Professor Mark Orazem started with the University of Florida in 1988, nearly 20 years after the current Chemical Engineering building was constructed. What does he remember most?
His office door.
“Because of the building’s shifting, unstable foundation, I would be unable to open the door to my office,” said Orazem, now a distinguished professor and associate chair for Graduate Studies in the Department of Chemical Engineering. “The next day, I’d come in, and the door wouldn’t shut.”
The building was eventually stabilized, allowing Orazem’s door to function as a door. But as game-changing renovations to that building ramp up, Orazem is among several longtime faculty members and staff with building stories – good and bad – to tell.
“I enjoyed seeing my colleagues in the old building.
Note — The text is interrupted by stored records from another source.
Galactose metabolism - Bacillus pumilus SAFR-032
KEGG pathway bpu00052
Organism: Bacillus pumilus SAFR-032 (Prokaryotes > Bacteria > Bacilli > Bacillus)
Class: Metabolism > Carbohydrate metabolism

UDP-Gal biosynthesis, Gal => UDP-Gal (module M00554, complete in this genome):
1. alpha-D-Galactose => alpha-D-Galactose 1-phosphate. ATP + alpha-D-Galactose <=> ADP + alpha-D-Galactose 1-phosphate (R01092, EC 2.7.1.6). Catalysed by galactokinase: BPUM_3468.
2. alpha-D-Galactose 1-phosphate <=> UDP-alpha-D-galactose. UDP-glucose + alpha-D-Galactose 1-phosphate <=> D-Glucose 1-phosphate + UDP-alpha-D-galactose (R00955, EC 2.7.7.12). Catalysed by UDPglucose--hexose-1-phosphate uridylyltransferase: BPUM_3466.

Further reactions:
  UDP-alpha-D-galactose <=> UDP-glucose. UDP-glucose <=> UDP-alpha-D-galactose (R00291, EC 5.1.3.2). Catalysed by UDP-glucose 4-epimerase: BPUM_3207, BPUM_3467.
  D-Tagatose 6-phosphate <=> D-Tagatose 1,6-bisphosphate. D-Tagatose 6-phosphate + ATP <=> D-Tagatose 1,6-bisphosphate + ADP (R03236, EC 2.7.1.11). Catalysed by 6-phosphofructokinase 1: BPUM_2562.
  D-Tagatose 1,6-bisphosphate <=> Glycerone phosphate + D-Glyceraldehyde 3-phosphate (R01069, EC 4.1.2.40). Catalysed by tagatose 1,6-diphosphate aldolase GatY/KbaY: kbaY (BPUM_1767).
  D-Tagatose 6-phosphate <=> D-Tagatose 1,6-bisphosphate. CTP + D-Tagatose 6-phosphate <=> CDP + D-Tagatose 1,6-bisphosphate (R03237, EC 2.7.1.11). Catalysed by 6-phosphofructokinase 1: BPUM_2562.
  D-Tagatose 6-phosphate <=> D-Tagatose 1,6-bisphosphate. UTP + D-Tagatose 6-phosphate <=> UDP + D-Tagatose 1,6-bisphosphate (R03238, EC 2.7.1.11). Catalysed by 6-phosphofructokinase 1: BPUM_2562.
  D-Tagatose 6-phosphate <=> D-Tagatose 1,6-bisphosphate. ITP + D-Tagatose 6-phosphate <=> IDP + D-Tagatose 1,6-bisphosphate (R03239, EC 2.7.1.11). Catalysed by 6-phosphofructokinase 1: BPUM_2562.
  Galactitol => Galactitol 1-phosphate. Galactitol + Protein N(pi)-phospho-L-histidine <=> Galactitol 1-phosphate + Protein histidine (R05570, EC 2.7.1.200). Catalysed by galactitol PTS system EIIA component: BPUM_1166; galactitol PTS system EIIB component: BPUM_1168; galactitol PTS system EIIC component: gatC (BPUM_1167).
  D-Galactose <=> D-Tagatose (R13545, EC 5.3.1.4). Catalysed by L-arabinose isomerase: BPUM_2327.
  alpha-D-Glucose <=> alpha-D-Glucose 6-phosphate. ATP + alpha-D-Glucose <=> ADP + alpha-D-Glucose 6-phosphate (R01786, EC 2.7.1.2). Catalysed by glucokinase: BPUM_2215.
  Galactan => D-Galactose. Galactan + H2O <=> D-Galactose + Galactan (R01105, EC 3.2.1.23). Catalysed by beta-galactosidase: BPUM_3617.
  alpha-D-Galactosyl-(1->3)-1D-myo-inositol <=> D-Galactose + myo-Inositol. alpha-D-Galactosyl-(1->3)-1D-myo-inositol + H2O <=> myo-Inositol + D-Galactose (R01194, EC 3.2.1.22). Catalysed by alpha-galactosidase: BPUM_1750.
  Raffinose => Sucrose. Raffinose + H2O <=> D-Galactose + Sucrose (R01103, EC 3.2.1.22). Catalysed by alpha-galactosidase: BPUM_1750.
  Sucrose => D-Glucose + D-Fructose. Sucrose + H2O <=> D-Fructose + D-Glucose (R00801, EC 3.2.1.26). Catalysed by beta-fructofuranosidase: BPUM_3451.
  Raffinose => Melibiose. Raffinose + H2O <=> Melibiose + D-Fructose (R02410, EC 3.2.1.26). Catalysed by beta-fructofuranosidase: BPUM_3451.
  Melibiose => D-Galactose + D-Glucose. Melibiose + H2O <=> D-Galactose + D-Glucose (R01101, EC 3.2.1.22). Catalysed by alpha-galactosidase: BPUM_1750.
  Stachyose => D-Galactose + Raffinose. Stachyose + H2O <=> Raffinose + D-Galactose (R03634, EC 3.2.1.22). Catalysed by alpha-galactosidase: BPUM_1750.
  Stachyose => D-Gal alpha 1->6D-Gal alpha 1->6D-Glucose. Stachyose + H2O <=> D-Gal alpha 1->6D-Gal alpha 1->6D-Glucose + D-Fructose (R03635, EC 3.2.1.26). Catalysed by beta-fructofuranosidase: BPUM_3451.
  D-Gal alpha 1->6D-Gal alpha 1->6D-Glucose => Melibiose + D-Galactose. D-Gal alpha 1->6D-Gal alpha 1->6D-Glucose + H2O <=> D-Galactose + Melibiose (R05549, EC 3.2.1.22). Catalysed by alpha-galactosidase: BPUM_1750.
  D-Glucose 1-phosphate <=> UDP-glucose. UTP + D-Glucose 1-phosphate <=> Diphosphate + UDP-glucose (R00289, EC 2.7.7.9). Catalysed by UTP--glucose-1-phosphate uridylyltransferase: BPUM_3219.
  D-Glucose 1-phosphate <=> alpha-D-Glucose 6-phosphate (R00959, EC 5.4.2.2). Catalysed by phosphoglucomutase: BPUM_0885.
  3-beta-D-Galactosyl-sn-glycerol <=> Glycerol + D-Galactose. 3-beta-D-Galactosyl-sn-glycerol + H2O <=> D-Galactose + Glycerol (R01104, EC 3.2.1.22). Catalysed by alpha-galactosidase: BPUM_1750.
  Epimelibiose <=> D-Mannose + D-Galactose. Epimelibiose + H2O <=> D-Mannose + D-Galactose (R01329, EC 3.2.1.22). Catalysed by alpha-galactosidase: BPUM_1750.
  Melibiitol <=> D-Sorbitol + D-Galactose. Melibiitol + H2O <=> D-Sorbitol + D-Galactose (R02926, EC 3.2.1.22). Catalysed by alpha-galactosidase: BPUM_1750.

Modules complete in this genome:
  UDP-Gal biosynthesis, Gal => UDP-Gal (M00554)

Most of us had an open-door policy, and I would offer coffee to them,” added Orazem, whose office was temporarily moved to a more crowded space in Rhines Hall during the renovation. “I didn’t realize how much that meant to me until I moved to Rhines Hall.”
Richard Dickinson, Ph.D., longtime professor and incoming interim department chair who previously served as chair from 2009 to 2017, recalls the building’s large freight elevator that provided passengers a view of the walls between floors as creaked up and down.
“Students from various graduation classes climbed on top of the elevator car to create graffiti honoring their class,” he said. “I believe spirited class graffiti from the ’90s exists there to this day.”
When he was department chair, Dickinson said an “awkward perk” was the private bathroom attached to his office.
“It was rarely used,” he said, “because (a) I hated the idea of the housekeeping staff cleaning up after the sole user (me), and (b) the thin walls would inform the office staff on the other side whenever I would use it.”
Longtime faculty members also cited a cavern beneath the building, which turned into an off-the-radar hang-out for students.
Chemical Engineering became its own department in 1916. Courses in chemical engineering began in 1905 as part of the Department of Chemistry and were taught by chemistry professors in Leigh Hall until 1939, when they moved to the now-demolished Benton Hall until 1950.
During World War II, the ROTC erected a Quonset hut airplane hangar for military training, near the current Stephen C. O’Connell Center. But when a new building was built for their operations in 1950, the hangar was acquired to expand engineering operations.
Shirley Kelly, the graduate academic advisor who has been with the department for 58 years, experienced working in the hangar firsthand. She remembered the 21,350-square-foot metal building was either “too hot or too cold or too leaky or too stinky.”
But it was home for over 20 years and was fertile ground for groundbreaking research.
In 1969, the current 51,000-square-foot facility was built; a brick and concrete department hub for 56 years. The renovation is expected to take about three years, and the building is expected to serve the department well for at least another 50 years.